"A verdade será sempre um escândalo". (In Adriano, M. Yourcenar)

"Quero imaginar sob que novos traços o despotismo poderia produzir-se no mundo... Depois de ter colhido em suas mãos poderosas cada indivíduo e de moldá-los a seu gosto, o soberno estende seus braços sobre toda a sociedade... Não quebra as vontades, mas as amolece, submete e dirige... Raramente força a agir, mas opõe-se sem cessar a que se aja; não destrói, impede que se nasça; não tiraniza, incomoda, oprime, extingue, abestalha e reduz enfim cada nação a não ser mais que um rebanho de animais tímidos, do qual o governo é o pastor. (...)
A imprensa é, por excelência, o instrumento democrático da liberdade."
Alexis de Tocqueville (1805-1859)



terça-feira, 7 de agosto de 2012

ATO DE COMPRA

Os advogados começaram ontem suas defesas no processo do mensalão insistindo na tese de que para todos os efeitos seus clientes não cometeram crime algum à luz do Código Penal.
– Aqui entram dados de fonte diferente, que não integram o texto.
Pathway: terpenoid biosynthesis
Organism: Perilla frutescens var. hirtella (Perilla citriodora) (Perilla setoyensis)

Class: Secondary metabolite biosynthesis

Member: Geraniol synthase Tps-5031G8, chloroplastic, gene Tps-5031G8, UniProt C0KWV4, EC 3.1.7.11
  (2E)-geranyl diphosphate + H2O => (2E)-geraniol + diphosphate [RHEA:32679] PMID:20447664
  Cofactors: Mg(2+), Mn(2+)
  Location: Plastid, chloroplast
  Function: Monoterpene synthase (mono-TPS) involved in the biosynthesis of monoterpenes natural products (PubMed:20447664). Catalyzes the conversion of (2E)-geranyl diphosphate (GPP) into geraniol (PubMed:20447664).
  Evidence for the pathway: by similarity
Member: Linalool synthase Tps-5031L19, chloroplastic, gene Tps-5031L19, UniProt C0KWV3, EC 4.2.3.-
  (2E)-geranyl diphosphate + H2O => linalool + diphosphate [RHEA:68708] PMID:20447664
  Cofactors: Mg(2+), Mn(2+)
  Location: Plastid, chloroplast
  Evidence for the pathway: experimental (PMID:20447664)
Member: Geraniol synthase, chloroplastic, gene Tps-C, UniProt Q4JHG3, EC 3.1.7.11
  (2E)-geranyl diphosphate + H2O => (2E)-geraniol + diphosphate [RHEA:32679] PMID:17187833
  Cofactors: Mg(2+), Mn(2+)
  Location: Plastid, chloroplast
  Function: Monoterpene synthase (mono-TPS) involved in the biosynthesis of monoterpenes natural products (PubMed:17187833). Catalyzes the conversion of (2E)-geranyl diphosphate (GPP) into geraniol (PubMed:17187833).
  Evidence for the pathway: experimental (PMID:17187833)
Pathway: Secondary metabolite biosynthesis
Organism: Gibberella moniliformis (strain M3125 / FGSC 7600) (Maize ear and stalk rot fungus) (Fusarium verticillioides)

Class: Secondary metabolite biosynthesis

Member: Cytochrome P450 monooxygenase FUM15, gene FUM15, UniProt W7LC91, EC 1.-.-.-
  Cofactors: heme
  Location: Endoplasmic reticulum
  Function: Cytochrome P450 monooxygenase; part of the gene cluster that mediates the biosynthesis of fumonisins B1 (FB1), B2 (FB2), B3 (FB3), and B4 (FB4), which are carcinogenic mycotoxins (PubMed:12620260). Within the pathway, FUM15 may be responsible for the hydroxylations at positions C-14 and/or C-15 (PubMed:12620260). Also plays a role in self-protection from FB1 toxicity, probably through derivatization of FB1, and may contribute to ceramide biosynthesis (PubMed:39704544). The biosynthesis starts with the FUM1-catalyzed carbon chain assembly from one molecule of acetyl-CoA, eight molecules of malonyl-CoA, and two molecules of methionine (in S-adenosyl form). The C18 polyketide chain is released from the enzyme by a nucleophilic attack of a carbanion, which is derived from R-carbon of alanine by decarboxylation, on the carbonyl carbon of polyketide acyl chain. This step is catalyzed by the pyridoxal 5'-phosphate-dependent aminoacyl transferase FUM8. The resultant 3-keto intermediate is then stereospecifically reduced to a 3-hydroxyl product by reductase FUM13. Subsequent oxidations at C-10 by the cytochrome P450 monooxygenase FUM2, C-14 and C-15 by FUM6, FUM12 or FUM15, tricarballylic esterification of the hydroxyl groups on C-14 and C-15 by acyltransferase FUM14, and C-5 hydroxylation by 2-keto-glutarate-dependent dioxygenase FUM3 furnish the biosynthesis of fumonisins. The tricarballylic moieties are most likely derived from the citric acid cycle, and their addition to the carbon backbone may involve FUM7, FUM10, FUM11 and FUM14 (Probable).
  Evidence for the pathway: experimental (PMID:12620260)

São meros infratores eleitorais.

Não obstante a exigência de conduta legalmente correta, transparente, impessoal e moralmente aceitável na vida pública, expressa no artigo 37 da maior de todas as leis, convencionou-se que o transgressor da legislação eleitoral é, ao fim e ao cabo, uma vítima do sistema.

Cheio de falhas, brechas, irrealista, hipócrita e obsoleto, não deixaria aos usuários (vale dizer, partidos e políticos) outra opção a não ser a transgressão.

De onde, por ocasião de escândalos defende-se a reforma política. Evidentemente, e não por acaso, com ânimo inversamente proporcional à falta de entusiasmo desses mesmos personagens ante a oportunidade concreta de alterar as malfadadas normas que os levam a viver muito a contragosto na ilegalidade.

No decorrer do julgamento o argumento que atribui poderes saneadores à reforma política ressurgirá na boca dos que pretendem amoldar os réus ao perfil de vítimas do sistema.

Ainda que se tome como verdadeira a versão de que o dinheiro que correu do PT aos partidos aliados via valerioduto foi empregado na quitação de dívidas eleitorais, é de se perguntar o que mesmo o sistema tem a ver com as escolhas de cada um.

Está demonstrado, e a defesa dos réus não nega, que o PT ao chegar ao poder escolheu assegurar maioria no Congresso distribuindo dinheiro a partidos até então militantes no outro lado do balcão como base de apoio dos governos anteriores, todos adversários do PT.

Conforme ressaltou a Procuradoria-Geral da República em peça que os advogados não conseguiram desconstruir - ao menos não em suas sustentações orais - pouco importa o destino do dinheiro.
O problema não é o gasto. É a deterioração legal e moral contida no ato da compra.

Delírio. Não, mesmo se houver condenação, ninguém sairá do STF algemado. Além de prazos e procedimentos a serem cumpridos antes de se validar as sentenças, há a impossibilidade física: nenhum deles acompanha o julgamento no tribunal.

Favoritismo. Pesquisa CNT aponta o ex-presidente Lula como favorito para eleição de 2014 e registra crescente apoio ao governo de Dilma Rousseff.
Noves fora, guardadas as atuais condições o governo é favorito qualquer que seja o candidato.

No cenário desenhado por petistas, no entanto, Lula não voltará a disputar. A questão é política. Segundo companheiros de partido, o bom senso (que nem sempre prevalece) aconselharia ao ex-presidente não pôr em risco o patrimônio amealhado em dois mandatos bem-sucedidos e cujas circunstâncias favoráveis não necessariamente se repetiriam.
Partindo desse pressuposto, o PT só vê uma candidatura no horizonte: a de Dilma mesmo à reeleição.
Isso na perspectiva do partido. Analisando o quadro pelo prisma da presidente, petistas acham que três pontos pesarão na decisão dela - nenhum deles de caráter partidário - sobre concorrer ou não a um novo mandato: o compromisso com a própria história, a avaliação da família e a opinião de Lula.
Sem ordem hierárquica nos fatores. É um conjunto.
Presente. Os tucanos alinhados à candidatura presidencial do senador Aécio Neves reclamam do engajamento da presidente na eleição municipal de Belo Horizonte por simples dever de ofício oposicionista.
Na realidade estão adorando: a entrada de Dilma na disputa dá destaque nacional a uma eleição que habitualmente ficaria em segundo plano diante da disputa em São Paulo e visibilidade à força política de Aécio em Minas.
Se ganhar, ficará devendo esse "plus" a Dilma.